In December 2008, Yerevan tendered for the right to design the new atomic reactor and oversee its construction. The Sydney-based company WorleyParsons, one of the world’s largest providers of engineering services to the energy sector, was declared as its winner on May 12 (Statement by the Armenian State Procurements Agency, May 12). WorleyParsons and the Armenian government are currently working out the precise details of the project management and will shortly sign a relevant agreement. In early April, the Armenian parliament passed a bill regulating the various aspects of the plant’s construction.
On May 18 the Armenian Energy Minister Armen Movsisian said, "The next step will be to design the future block, after which we will enlist and select potential investors." He further explained: "That will be followed by the design work and the construction process itself." According to Movsisian the construction will start "at the end of next year or at the beginning of 2011" and take at least five years (RFE/RL Armenia Report, May 18).
The estimated cost of the project, approximately $5 billion, is equivalent to 40 percent of Armenia’s GDP in 2008 and twice the volume of its 2009 state budget, meaning that foreign investment is the only realistic source of funding. Attracting such investment during the current global economic crisis will be an extremely difficult task. Thus far, only the Russian Federal Agency on Atomic Energy (Rosatom) and its state-owned Atomstroyexport company have publicly expressed interest in the large-scale project. The Armenian and Russian governments formed a joint task force in 2007 to examine the issue. The results of its work have still not been publicly disclosed.
With a projected capacity of 1,000-1,200 megawatts, the new nuclear plant will be more than twice as powerful as Metsamor’s functioning reactor, leaving Armenia with a potentially massive electricity surplus which energy officials hope to export to neighboring countries. On May 7 the Yerevan business daily Kapital quoted the chairman of the ArmRosGazprom national gas distribution company, Karen Karapetian, as saying that Georgia, Turkey and Iran will increasingly face electricity shortages in the coming years and that Armenia is in a position to alleviate the deficit. Karapetian said Armenian energy exports to these countries might eventually exceed 6 billion kilowatt hours annually, a figure equaling the total Armenian electricity output in 2008.
Armenia is already scheduled to supply Iran with large quantities of electricity to be generated using Iranian natural gas. It began importing that gas on May 14, around six months after the official inauguration of the second and final Armenian section of a gas pipeline connecting the two nations (Arminfo, May 14). Speaking to the Armenpress news agency on May 21, Movsisian reasserted that Armenia will soon start selling electricity to Turkey, despite the absence of diplomatic relations. He said the Turkish government is currently making the final technical preparations for the electricity supply, which will initially involve 1.5 billion kilowatt hours annually.

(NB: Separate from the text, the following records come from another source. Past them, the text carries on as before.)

Column: 12964_2020_669_MOESM7_ESM.xlsx-Diff_genes_heatmap_Myo-Fib_csv-Symbol
Genes (331): THBS2, YWHAG, SNU13, ITIH2, ECHS1, COL1A2, ATP6V1B2, PRKAR1A, MAP4, RPS4X, CTTN, CSDE1, RPS27L, TNXB, TIMP2, MYCBP, LAMC1, HNRNPH2, ALB, FBL, DYNC1I2, ANXA6, POSTN, ATP2B4, RPS3A, RUVBL1, ALDH9A1, SLC1A5, TNNT1, ALCAM, HNRNPU, EEF1A1, CFL2, ACTA1, RAB7A, YBX3, CRYAB, PRDX1, YARS1, CCT8, THBS1, RPL17, ATP1B1, TAGLN, SRSF3, EIF2S2, RPS2, TCP1, RPL13, CCT2, ACTC1, IARS1, CCT7, MFAP4, TTN, PSMA7, CALD1, GPC1, LTBP2, RPL35, RPS11, RPL30, PGK1, TPI1, TSLIG3A, TRIM72, EIF3H, SLC25A6, RPL18, ITGA6, LAMB1, RPL26, COPS3, TIMP3, FABP3, MYL11, HSPA8, AHSG, RPS7, RAD23B, PRSS23, HINT1, PARP1, NOP10, BIN1, RAB14, PSMD3, ANTXR2, KRT10, SKP1, RPL4, APEX1, RPLP2, NACA, RPS18, RPL10, COL4A2, NONO, DNAJB4, ACSL1, ACTR1A, CFL1, FARSA, TOP1, EIF4A1, RPS14, COL6A3, CCT5, YBX1, BAG2, RPS27, RPL15, COL1A1, GAPDH, KLHL41, PSMD11, RPS15, TGFBI, CHMP1A, MAP1A, IFI16, ABCF1, SYNE1, COPA, PLXNA1, SERPINE2, VCAN, GPX1, TNNT2, RPL7A, CAVIN4, NPC2, TUBB2A, IGFBP3, CHMP1B, EHD1, RPS8, DCLK1, EDIL3, RARS1, HNRNPA3, LAMA4, GART, ATP6V1A, PARK7, NSF, FKBP4, AP2A1, GREM1, MMP2, TUFM, HSPB1, COL3A1, SRSF11, NEXN, RPL7, FLOT2, MYBPC1, FUS, ARHGEF7, RPS25, NAA50, LARS1, PABPC4, COMP, EIF3E, EEF1G, RPL19, DHX9, SPATS2L, LMNA, CAMK2D, EEF1E1, CCDC80, NPM1, VPS28, RPL14, RALY, CEMIP, VAT1, CASQ2, RPL18A, MME, FN1, HNRNPL, AKR1B1, PABPC1, RPL12, DNAJA2, SNTB1, RPL32, RPL24, PSMC6, XRCC6, CCN1, H1-3, LAMTOR2, HNRNPD, RPL23, EIF2A, LGALS3BP, RPL29, EIF3G, LOXL2, HBA1, PGD, HNRNPC, STRAP, SNAPIN, PFN1, DDX17, MFGE8, RPL10A, ATIC, DPYSL3, C3, CHMP2A, RTCB, NMT1, TXNDC17, RACK1, ASNS, PSMD13, NQO1, NAPA, PSMD8, GBE1, PFN2, GSPT1, TRIM28, RPL11, TOM1, UFM1, RPS6, HSPG2, ESYT2, DES, YWHAE, PSMC2, PPIA, SHMT2, HAPLN1, SBDS, RPS20, SRP14, KIF5B, UGDH, LUM, AEBP1, KLC1, MTHFD1, RPL13A, RPL3, EEF1D, TUBB6, XRCC5, FLNA, SRP72, RPL28, PSMA6, U2AF2, MYPN, EIF3I, AK1, SNRPD1, EIF2S3, PLOD2, PHGDH, HADHB, RPL5, RPL6, PSMB5, AGRN, DBI, HNRNPK, TNNI1, RAB1B, YWHAQ, RECK, TXNL1, BGN, SRSF4, RPL8, GNG12, NID1, COL6A1, FXR1, FBLN1, PPP2R1A, MAP7D1, RPL27A, AFP, LGALS1, NID2, STIP1, TKT, AIMP1, ATP6V1E1, CTSA, NUCLEOLIN, COL12A1, ESD, RPL38, NT5E, FLNC, PAFAH1B1, ANP32B, DCN, NEB, SCAMP3, GYS1, UNC45B, CAPZA1, ILF3, MYH3, RAN, PXDN, PKM, ACTN1, COL6A2, SFRP4, TUBA1A, GC, F10, TGFB1, RPL22, PA2G4, CAPZB, PSMC1, ITIH3, SSB
Source: Rummagene, which extracts columns of genes from supplementary tables. Genes are given as human symbols even where the study used another organism, and not in the table's order.

Genes (42): TPGS2, USP28, TXNDC15, RTL8C, KHDRBS3, IFFO2, HACD3, SAR1A, TKT, CEP85, FAM162A, CIP2A, POLA2, TAPBP, GLG1, DHCR24, C1orf198, MGAT1, ATP5F1A, MYH9, SNTB2, ATP11C, UNC45A, LRRC28, TRIM59, SSH1, HGH1, ARHGEF10, UBA1, SPICE1, ATL3, WFS1, STRADA, DPAGT1, RCN2, DDX54, CYB561A3, RSU1, GEMIN8, ATOX1, JMJD8, ARLN
Column: NIHMS2170782-supplement-1.pdf-4-Gene

Genes (48): DBNDD1, ATG16L2, GFOD2, NBL1, FMNL3, CHST14, NAGA, TMEM50B, VPS26B, RHOBTB1, CACYBP, CALU, DHFR, NDRG3, TMEM109, TACC2, CARHSP1, SIDT2, MLEC, FUS, PARP1, NNMT, TSPAN15, DNM1, PGP, PCTP, FAM53B, ASB13, SLC45A4, NDE1, ST3GAL2, CDK1, TRADD, MGAT5, CD109, GCLM, VANGL1, SLC6A6, SPARC, CKAP4, IFT122, SDC1, CASP2, DTX4, PTGFR, ZNF362, EFNA5, GSTM4
Column: NIHMS2170782-supplement-1.pdf-5-MYCBP

Genes (42): ARRB1, RASSF4, PRMT2IP, SNX10, MCM2, VAV3, SEMA5A, PC, ALDOC, SUFU, CRISPLD2, SLC43A2, SLC1A4, CAMK2G, ZNF703, CACNB3, PLXDC2, AGT, STOM, IL34, PAQR8, PLEKHO2, STMN1, FGFR3, SH3PXD2B, IL1R1, THEM6, IFIT1, CNP, YPEL2, GPX8, RRM2, IGFBP7, BRI3BP, CLDN2, AGAP1, MKI67, SLC51A, MELTF, CALR, HADH, SNN
Column: NIHMS2170782-supplement-1.pdf-6-PTGFRN

Paper: PMC13222652
Paper: PMC11997823
Source: Rummagene, which extracts columns of genes from supplementary tables. Genes are given as human symbols even where the study used another organism, and not in the table's order.

Column: bmjophth-10-1.nxml-Table_2-Gene
Genes (14): APOE ARMS2 C2 C3 CCN2 CFB CFH FZD4 HTRA1 KDR NRP1 PLA2G12A POLR1C VEGFA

The Armenian energy minister has repeatedly stated in recent months that domestic and Turkish utility firms signed an agreement to that effect during President Abdullah Gul’s historic visit to Yerevan in September 2008. Turkish government officials have pointedly refused to offer any public confirmation of that deal. Nonetheless, the current uncertain prospects surrounding the normalization of Turkish-Armenian relations hardly bode well for any energy cooperation between Ankara and Yerevan.